Les patients en fin de vie vivent des expériences oniriques de plus en plus réalistes à l’approche du décès. Axées sur des proches déjà disparus, ces visions préparent à la séparation.
L’étreinte d’un proche décédé, qui attend de l’autre côté d’un escalier inondé de lumière: les personnes qui approchent de la mort font des rêves au contenu émotionnel fort et riches de symboles de transition. C’est l’un des mécanismes par lesquels le cerveau se prépare au passage, et un moment d’acceptation pour les patients. Les rêves offrent un réconfort psychologique aux personnes qui affrontent la fin de vie: selon une étude coordonnée par Elisa Rabitti, psychologue et psychothérapeute de l’AUSL Reggio Emilia, où elle s’occupe du soutien aux patients en soins palliatifs et à leurs proches. La recherche a été publiée dans la revue scientifique Death Studies.
Se retrouver de l’autre côté du seuil
Après avoir obtenu le consentement des patients, Rabitti et ses collègues ont demandé à 239 professionnels de santé travaillant en service de soins palliatifs (médecins, infirmier·ère·s, psychologues et autres personnes en contact avec les patients) de raconter les rêves et visions vécus au réveil par les personnes qu’ils avaient assistées. Les sujets les plus courants ont été des rencontres avec des proches ou des animaux décédés autrefois, souvent dans l’attente d’accueillir les patients après le passage. Un autre élément récurrent est constitué par des symboles de passage, tels que des escaliers et des portes ouvertes et lumineuses – une tentative du cerveau de donner un sens à une transformation imminente.

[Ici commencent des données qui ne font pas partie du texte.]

SRR9274596.asm1 (Gibbons-Lab/2021_microbiome_course_data): Glyoxylate and dicarboxylate metabolism
Organism: an organism or community that the file does not name
4 reactions and 6 genes.
The model file names no subsystems; reactions are grouped by the subsystem or pathway that their identifiers have in BiGG, VMH, KEGG or MetaCyc.

1. 2-dehydro-3-deoxy-phosphogluconate aldolase (DDPGA), EC 4.1.3.16, 4.1.3.42
   4 Hydroxy 2 oxoglutarate ⇌ Glyoxylate + Pyruvate  (cytosol)
   Genes: k141_362_113 and k141_400_19

2. Glyoxylate oxidase (GLXO1)
   Glyoxylate + H2O + NAD+ → 2 H+ + NADH + Oxalate  (cytosol)
   Genes: k141_313_16 or k141_486_27

3. Serine-glyoxilate aminotransferase (SPT_syn), EC 2.6.1.45
   Glyoxylate + L-Serine ⇌ Glycine + Hydroxypyruvate  (cytosol)

4. (3R)-3-Hydroxybutanoyl-CoA hydro-lyase (HBCHLR), EC 4.2.1.55
   (R)-3-Hydroxybutyryl-CoA ⇌ Crotonoyl-CoA + H2O  (cytosol)
   Genes: k141_379_30 or k141_475_11
- KLMA_20466_misfolding -> KLMA_20466_subunit in the mitochondrial membrane. KLMA_20466 Misfolding, no gene assigned.
- KLMA_20468_OG_M1_M9_misf -> KLMA_20468_OG_M1_M9_misf_G1 in the endoplasmic reticulum. KLMA 20468 OG M1 M9 ERAD2B, no gene assigned.
- KLMA_20468_OG_M1_M9_misf_G3 -> KLMA_20468_OG_M1_M9_misf_G4 in the endoplasmic reticulum. KLMA 20468 OG M1 M9 GPImisfoldII, no gene assigned.
- KLMA_20468_OG_M1_M9_misf_G4 -> KLMA_20468_OG_M1_M9_misf_G5 in the endoplasmic reticulum. KLMA_20468_OG_M1_M9_Survaliancecplx formation of misfoled protein_Yos9p_Hrd3p_Hrd1p_Usa1p_Der1p, no gene assigned.
- KLMA 20468 misfolding -> KLMA 20468 subunit in the cytoplasm. KLMA_20468_degradation_misfolding_c, no gene assigned.
- 356 ATP + 356 H2O + KLMA 20468 subunit -> 356 H+ + 356 ADP + 356 phosphate + 19 L-glycine + 23 L-serine + 14 L-glutamate + 8 L-glutamine + 15 L-aspartate + 14 L-alanine + 14 L-asparagine + 2 L-arginine + 20 L-threonine + 2 L-cysteine + 3 L-tryptophan + 4 L-methionine + 22 L-leucine + 19 L-valine + 15 L-isoleucine + 30 L-lysine + 17 L-proline + 7 L-histidine + 17 L-phenylalanine + 10 L-tyrosine in the cytoplasm. r_KLMA_20468_subunit_degradation, no gene assigned.
- KLMA_20468_OG_M1_M9_misf -> KLMA_20468_OG_M1_M9_misf2 in the endoplasmic reticulum. KLMA 20468 OG M1 M9 cycle accumulation, no gene assigned.
- 3 GDP-alpha-D-mannose[Golgi] + KLMA 20468 OG M1 M8[Golgi] -> 3 GDP[Golgi] + KLMA 20468 OG M1 M8 GNG G1[Golgi] in the Golgi. KLMA 20468 OG M1 M8 GLNG Golgi N linked glycosylation I sec Och1p complex, no gene assigned.
- 3 GDP-alpha-D-mannose[Golgi] + KLMA 20468 OG M1 M8 GNG G1[Golgi] -> 3 GDP[Golgi] + KLMA 20468 OG M1 M8 GNG G2[Golgi] in the Golgi. KLMA 20468 OG M1 M8 GLNG Golgi N linked glycosylation II sec MPOLI complex, no gene assigned.
- 23.4 GDP-alpha-D-mannose[Golgi] + KLMA 20468 OG M1 M8 GNG G2[Golgi] -> 23.4 GDP[Golgi] + KLMA 20468 OG M1 M8 GNG G3[Golgi] in the Golgi. KLMA 20468 OG M1 M8 GLNG Golgi N linked glycosylation III sec MPoLII complex, no gene assigned.
- 3 GDP-alpha-D-mannose[Golgi] + KLMA 20468 OG M1 M8 GNG G3[Golgi] -> 3 GDP[Golgi] + KLMA 20468 OG M1 M8 GNG G4[Golgi] in the Golgi. KLMA 20468 OG M1 M8 GLNG Golgi N linked glycosylation II sec Mnn1p Mnn2p Mnn5p complex, no gene assigned.
- 9 GDP-alpha-D-mannose[Golgi] + KLMA 20468 OG M1 M8 GNG G4[Golgi] -> 9 GDP[Golgi] + KLMA 20468 OG M1 M8 GNG G4 GOG G1[Golgi] in the Golgi. KLMA 20468 OG M1 M8 GNG G4 GLOG Golgi O linked manosylation I sec Kre2p ktr1p ktr3p complex, no gene assigned.
- 6 GDP-alpha-D-mannose[Golgi] + KLMA 20468 OG M1 M8 GNG G4 GOG G1[Golgi] -> 6 GDP[Golgi] + KLMA 20468 OG M1 M8 GNG G4 GOG G2[Golgi] in the Golgi. KLMA 20468 OG M1 M8 GNG G4 GLOG Golgi O linked manosylation II sec Mnn1p complex, no gene assigned.
- KLMA 20468 OG M1 M8 GNG G4 GOG G2[Golgi] -> KLMA 20468 OG M1 M8 GNG G4 GOG G2 mature[Golgi] in the Golgi. KLMA_20468_OG_M1_M8_GNG_G4_GOG_G2 Mature, no gene assigned.
- KLMA_20471_OG_M1_M9_misf -> KLMA_20471_OG_M1_M9_misf_G1 in the endoplasmic reticulum. KLMA 20471 OG M1 M9 ERAD2B, no gene assigned.
- KLMA_20471_OG_M1_M9_misf_G3 -> KLMA_20471_OG_M1_M9_misf_G4 in the endoplasmic reticulum. KLMA 20471 OG M1 M9 GPImisfoldII, no gene assigned.
- KLMA_20471_OG_M1_M9_misf_G4 -> KLMA_20471_OG_M1_M9_misf_G5 in the endoplasmic reticulum. KLMA_20471_OG_M1_M9_Survaliancecplx formation of misfoled protein_Yos9p_Hrd3p_Hrd1p_Usa1p_Der1p, no gene assigned.
- KLMA 20471 misfolding -> KLMA 20471 subunit in the cytoplasm. KLMA_20471_degradation_misfolding_c, no gene assigned.
- 1298 ATP + 1298 H2O + KLMA 20471 subunit -> 1298 H+ + 1298 ADP + 1298 phosphate + 66 L-glycine + 82 L-serine + 63 L-glutamate + 32 L-glutamine + 52 L-aspartate + 38 L-alanine + 59 L-asparagine + 30 L-arginine + 59 L-threonine + 31 L-cysteine + 3 L-tryptophan + 16 L-methionine + 115 L-leucine + 63 L-valine + 76 L-isoleucine + 60 L-lysine + 40 L-proline + 12 L-histidine + 62 L-phenylalanine + 41 L-tyrosine in the cytoplasm. r_KLMA_20471_subunit_degradation, no gene assigned.
- KLMA_20471_OG_M1_M9_misf -> KLMA_20471_OG_M1_M9_misf2 in the endoplasmic reticulum. KLMA 20471 OG M1 M9 cycle accumulation, no gene assigned.
- 7 GDP-alpha-D-mannose[Golgi] + KLMA 20471 OG M1 M8[Golgi] -> 7 GDP[Golgi] + KLMA 20471 OG M1 M8 GNG G1[Golgi] in the Golgi. KLMA 20471 OG M1 M8 GLNG Golgi N linked glycosylation I sec Och1p complex, no gene assigned.
- 7 GDP-alpha-D-mannose[Golgi] + KLMA 20471 OG M1 M8 GNG G1[Golgi] -> 7 GDP[Golgi] + KLMA 20471 OG M1 M8 GNG G2[Golgi] in the Golgi. KLMA 20471 OG M1 M8 GLNG Golgi N linked glycosylation II sec MPOLI complex, no gene assigned.
- 54.6 GDP-alpha-D-mannose[Golgi] + KLMA 20471 OG M1 M8 GNG G2[Golgi] -> 54.6 GDP[Golgi] + KLMA 20471 OG M1 M8 GNG G3[Golgi] in the Golgi. KLMA 20471 OG M1 M8 GLNG Golgi N linked glycosylation III sec MPoLII complex, no gene assigned.
- 7 GDP-alpha-D-mannose[Golgi] + KLMA 20471 OG M1 M8 GNG G3[Golgi] -> 7 GDP[Golgi] + KLMA 20471 OG M1 M8 GNG G4[Golgi] in the Golgi. KLMA 20471 OG M1 M8 GLNG Golgi N linked glycosylation II sec Mnn1p Mnn2p Mnn5p complex, no gene assigned.
- 3 GDP-alpha-D-mannose[Golgi] + KLMA 20471 OG M1 M8 GNG G4[Golgi] -> 3 GDP[Golgi] + KLMA 20471 OG M1 M8 GNG G4 GOG G1[Golgi] in the Golgi. KLMA 20471 OG M1 M8 GNG G4 GLOG Golgi O linked manosylation I sec Kre2p ktr1p ktr3p complex, no gene assigned.
- 2 GDP-alpha-D-mannose[Golgi] + KLMA 20471 OG M1 M8 GNG G4 GOG G1[Golgi] -> 2 GDP[Golgi] + KLMA 20471 OG M1 M8 GNG G4 GOG G2[Golgi] in the Golgi. KLMA 20471 OG M1 M8 GNG G4 GLOG Golgi O linked manosylation II sec Mnn1p complex, no gene assigned.
- KLMA 20471 OG M1 M8 GNG G4 GOG G2[Golgi] -> KLMA 20471 OG M1 M8 GNG G4 GOG G2 mature[Golgi] in the Golgi. KLMA_20471_OG_M1_M8_GNG_G4_GOG_G2 Mature, no gene assigned.
- KLMA 20484 peptide -> KLMA 20484 folding in the mitochondrion. KLMA_20484 folding into m, no gene assigned.
- KLMA 20484 folding -> KLMA 20484 misfolding in the mitochondrion. KLMA_20484 Misfolding, no gene assigned.
- KLMA 20484 misfolding -> KLMA 20484 subunit in the mitochondrion. KLMA_20484 Misfolding, no gene assigned.
- KLMA_20485_M9_misf -> KLMA_20485_M9_misf_G1 in the endoplasmic reticulum. KLMA 20485 M9 ERAD2B, no gene assigned.
- KLMA_20485_M9_misf_G3 -> KLMA_20485_M9_misf_G4 in the endoplasmic reticulum. KLMA 20485 M9 GPImisfoldII, no gene assigned.
- KLMA_20485_M9_misf_G4 -> KLMA_20485_M9_misf_G5 in the endoplasmic reticulum. KLMA_20485_M9_Survaliancecplx formation of misfoled protein_Yos9p_Hrd3p_Hrd1p_Usa1p_Der1p, no gene assigned.
- KLMA 20485 misfolding -> KLMA 20485 subunit in the cytoplasm. KLMA_20485_degradation_misfolding_c, no gene assigned.
- 328 ATP + 328 H2O + KLMA 20485 subunit -> 328 H+ + 328 ADP + 328 phosphate + 24 L-glycine + 20 L-serine + 12 L-glutamate + 10 L-glutamine + 6 L-aspartate + 23 L-alanine + 6 L-asparagine + 15 L-arginine + 15 L-threonine + 5 L-cysteine + 6 L-tryptophan + 9 L-methionine + 22 L-leucine + 18 L-valine + 13 L-isoleucine + 13 L-lysine + 10 L-proline + 7 L-histidine + 13 L-phenylalanine + 7 L-tyrosine in the cytoplasm. r_KLMA_20485_subunit_degradation, no gene assigned.
- KLMA_20485_M9_misf -> KLMA_20485_M9_misf2 in the endoplasmic reticulum. KLMA 20485 M9 cycle accumulation, no gene assigned.
- GDP-alpha-D-mannose[Golgi] + KLMA 20485 M8[Golgi] -> GDP[Golgi] + KLMA 20485 M8 GNG G1[Golgi] in the Golgi. KLMA 20485 M8 GLNG Golgi N linked glycosylation I sec Och1p complex, no gene assigned.
Valine, leucine and isoleucine degradation in Aquifex aeolicus VF5
Subsystem of KBase model GCF_000008625.1, a genome-scale metabolic model of Aquifex aeolicus VF5. It holds 3 reactions and 1 gene.
The model file names no subsystems; reactions are grouped by the subsystem or pathway that their identifiers have in BiGG, VMH, KEGG or MetaCyc.

- 2-Oxoglutarate + L-Isoleucine <=> L-Glutamate + 3MOP in the cytosol. L-Isoleucine:2-oxoglutarate aminotransferase (EC 2.6.1.42), encoded by aq_1893.
- 2-Oxoglutarate + L-Valine <=> L-Glutamate + 3-Methyl-2-oxobutanoate in the cytosol. L-Valine:2-oxoglutarate aminotransferase (EC 2.6.1.42, 2.6.1.6), encoded by aq_1893.
- 2-Oxoglutarate + L-Leucine <=> L-Glutamate + 4MOP in the cytosol. L-Leucine:2-oxoglutarate aminotransferase (EC 2.6.1.42, 2.6.1.6, 2.6.1.67), encoded by aq_1893.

Dans ce sens, et comme le relate un article du New Scientist, la recherche confirme des travaux antérieurs sur le sujet, selon lesquels rêver de personnes qui nous ont aimés et rassurés de leur vivant est courant dans les derniers jours, tout comme les rêves qui impliquent une « préparation » (faire les valises et monter dans un bus).
Sensations positives
Dans la plupart des cas rapportés par Rabitti et les autres auteurs, les patients se sont sentis réconfortés par ce type de rêves, qui ont laissé derrière eux une impression de paix. Seulement 10% des personnes assistées ont évoqué des rêves angosciants. D’après des enquêtes antérieures sur les rêves et la fin de vie, comme celles menées par le groupe de Christopher Kerr, à l’Hospice Buffalo dans l’État de New York, il avait été démontré que, dans cette phase, on tend à reconstituer, pendant le sommeil, des morceaux que la vie avait séparés; des mères qui rêvent des enfants perdus à la naissance, des anciens combattants qui résolvent dans leurs rêves des traumatismes qu’ils trainaient depuis une vie.
Selon Kerr, la fréquence de ces rêves trouve une explication scientifique dans le fait que, pour ceux qui vivent lentement les derniers jours, la mort est précédée par des nuits de plus en plus longues, où le détachement de la veille s’estompe et il devient difficile de distinguer entre rêves, visions et réalité. Un lent glissement vers la mort, selon Kerr, caractérisé par l’absence de peur et par une abondance d’amour et de sens, apportant du réconfort également pour les proches.